(Extracted records)
Organism: Homo sapiens
Source: Harmonizome dataset NIBR DRUG-seq U2OS MoA Box Gene Expression Profiles
Set type: drug perturbation
Association: gene-drug perturbation associations by differential expression of gene following drug perturbation
Measurement: gene expression by RNA-seq

Increased expression (104):
- LGALS1 (galectin 1)
- UBC (ubiquitin C)
- S100A6 (S100 calcium binding protein A6)
- TIMP1 (TIMP metallopeptidase inhibitor 1)
- UXT (ubiquitously expressed prefoldin like chaperone)
- NME1-NME2 (NME1-NME2 readthrough)
- RPL35 (ribosomal protein L35)
- RPL8 (ribosomal protein L8)
- NDUFB7 (NADH:ubiquinone oxidoreductase subunit B7)
- PSMB6 (proteasome 20S subunit beta 6)
- RPS3 (ribosomal protein S3)
- RPL28 (ribosomal protein L28)
- GSTP1 (glutathione S-transferase pi 1)
- S100A2 (S100 calcium binding protein A2)
- MRPL13 (mitochondrial ribosomal protein L13)
- BLVRB (biliverdin reductase B)
- GADD45GIP1 (GADD45G interacting protein 1)
- RPL18A (ribosomal protein L18a)
- NDUFB11 (NADH:ubiquinone oxidoreductase subunit B11)
- PSMB3 (proteasome 20S subunit beta 3)
- TMEM258 (transmembrane protein 258)
- RPL18 (ribosomal protein L18)
- EIF3K (eukaryotic translation initiation factor 3 subunit K)
- MRPL41 (mitochondrial ribosomal protein L41)
- MZT2B (mitotic spindle organizing protein 2B)
- TIMM10 (translocase of inner mitochondrial membrane 10)
- NDUFA11 (NADH:ubiquinone oxidoreductase subunit A11)
- RPS19 (ribosomal protein S19)
- NNMT (nicotinamide N-methyltransferase)
- RPS5 (ribosomal protein S5)
- OAZ1 (ornithine decarboxylase antizyme 1)
- NDUFS7 (NADH:ubiquinone oxidoreductase core subunit S7)
- RPS2 (ribosomal protein S2)
- NENF (neudesin neurotrophic factor)
- NDUFB8 (NADH:ubiquinone oxidoreductase subunit B8)
- PFN1 (profilin 1)
- RPS14 (ribosomal protein S14)
- RPL30 (ribosomal protein L30)
- PPP1R14B (protein phosphatase 1 regulatory inhibitor subunit 14B)
- METTL26 (methyltransferase like 26)
- RPL15 (ribosomal protein L15)
- COX6B1 (cytochrome c oxidase subunit 6B1)
- UBB (ubiquitin B)
- PSMA7 (proteasome 20S subunit alpha 7)
- DDTL (D-dopachrome tautomerase like)
- TMEM205 (transmembrane protein 205)
- JTB (jumping translocation breakpoint)
- C12orf57 (chromosome 12 open reading frame 57)
- JPT1 (Jupiter microtubule associated homolog 1)
- RPL10A (ribosomal protein L10a)
- EEF1D (eukaryotic translation elongation factor 1 delta)
- CUTA (cutA divalent cation tolerance homolog)
- PITX1 (paired like homeodomain 1)
- PHPT1 (phosphohistidine phosphatase 1)
- PAFAH1B3 (platelet activating factor acetylhydrolase 1b catalytic subunit 3)
- RNF181 (ring finger protein 181)
- C19orf33 (chromosome 19 open reading frame 33)
- ZNRD2 (zinc ribbon domain containing 2)
- FAU (FAU ubiquitin like and ribosomal protein S30 fusion)
- GUK1 (guanylate kinase 1)
- NDUFA13 (NADH:ubiquinone oxidoreductase subunit A13)
- S100A9 (S100 calcium binding protein A9)
- MRPL52 (mitochondrial ribosomal protein L52)
- MRPL21 (mitochondrial ribosomal protein L21)
- POLR2I (RNA polymerase II subunit I)
- COX5B (cytochrome c oxidase subunit 5B)
- RPS10 (ribosomal protein S10)
- ECI1 (enoyl-CoA delta isomerase 1)
- COX8A (cytochrome c oxidase subunit 8A)
- ATP5F1D (ATP synthase F1 subunit delta)
- RPL36 (ribosomal protein L36)
- RPS26 (ribosomal protein S26)
- PSMC3 (proteasome 26S subunit, ATPase 3)
- KRT18 (keratin 18)
- GPX1 (glutathione peroxidase 1)
- SSNA1 (SS nuclear autoantigen 1)
- RPL13A (ribosomal protein L13a)
- NDUFS8 (NADH:ubiquinone oxidoreductase core subunit S8)
- SIVA1 (SIVA1 apoptosis inducing factor)
- PPDPF (pancreatic progenitor cell differentiation and proliferation factor)
- NDUFB9 (NADH:ubiquinone oxidoreductase subunit B9)
- IFITM3 (interferon induced transmembrane protein 3)
- FTL (ferritin light chain)
- CENPX (centromere protein X)
- KRT17 (keratin 17)
- MZT2A (mitotic spindle organizing protein 2A)
- PTRHD1 (peptidyl-tRNA hydrolase domain containing 1)
- RUVBL2 (RuvB like AAA ATPase 2)
- LSM7 (LSM7 homolog, U6 small nuclear RNA and mRNA degradation associated)
- RPSA (ribosomal protein SA)
- RPS9 (ribosomal protein S9)
- VEGFB (vascular endothelial growth factor B)
- FBXW5 (F-box and WD repeat domain containing 5)
- TRAPPC1 (trafficking protein particle complex subunit 1)
- GPX4 (glutathione peroxidase 4)
- COX4I1 (cytochrome c oxidase subunit 4I1)
- YIF1A (Yip1 interacting factor homolog A, membrane trafficking protein)
- RBP1 (retinol binding protein 1)
- BLOC1S1 (biogenesis of lysosomal organelles complex 1 subunit 1)
- ELOB (elongin B)
- MCRIP1 (MAPK regulated corepressor interacting protein 1)
- RPS16 (ribosomal protein S16)
- ITM2C (integral membrane protein 2C)
- RPP21 (ribonuclease P subunit p21)

Decreased expression (15):
- CKAP2 (cytoskeleton associated protein 2)
- THG1L (tRNA-histidine guanylyltransferase 1 like)
- SRSF2 (serine and arginine rich splicing factor 2)
- SRSF6 (serine and arginine rich splicing factor 6)
- SLC25A13 (solute carrier family 25 member 13)
- PRCP (prolylcarboxypeptidase)
- PPA1 (inorganic pyrophosphatase 1)
- MSANTD4 (Myb/SANT DNA binding domain containing 4 with coiled-coils)
- DHX29 (DExH-box helicase 29)
- SQLE (squalene epoxidase)
- PPP3CA (protein phosphatase 3 catalytic subunit alpha)
- KLF10 (KLF transcription factor 10)
- UBE3A (ubiquitin protein ligase E3A)
- IL7R (interleukin 7 receptor)
- GTF2H1 (general transcription factor IIH subunit 1)

Set: BD-60-DR81_0.01uM
Dose=0.01uM, KDM5A inhibitor targeting KDM5A (Novartis)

§ YOUR INSTRUCTIONS:
Which lines in the records contain the word "serine"? Copy each one.

§ RESULT FOR THIS TASK:
- SRSF2 (serine and arginine rich splicing factor 2)
- SRSF6 (serine and arginine rich splicing factor 6)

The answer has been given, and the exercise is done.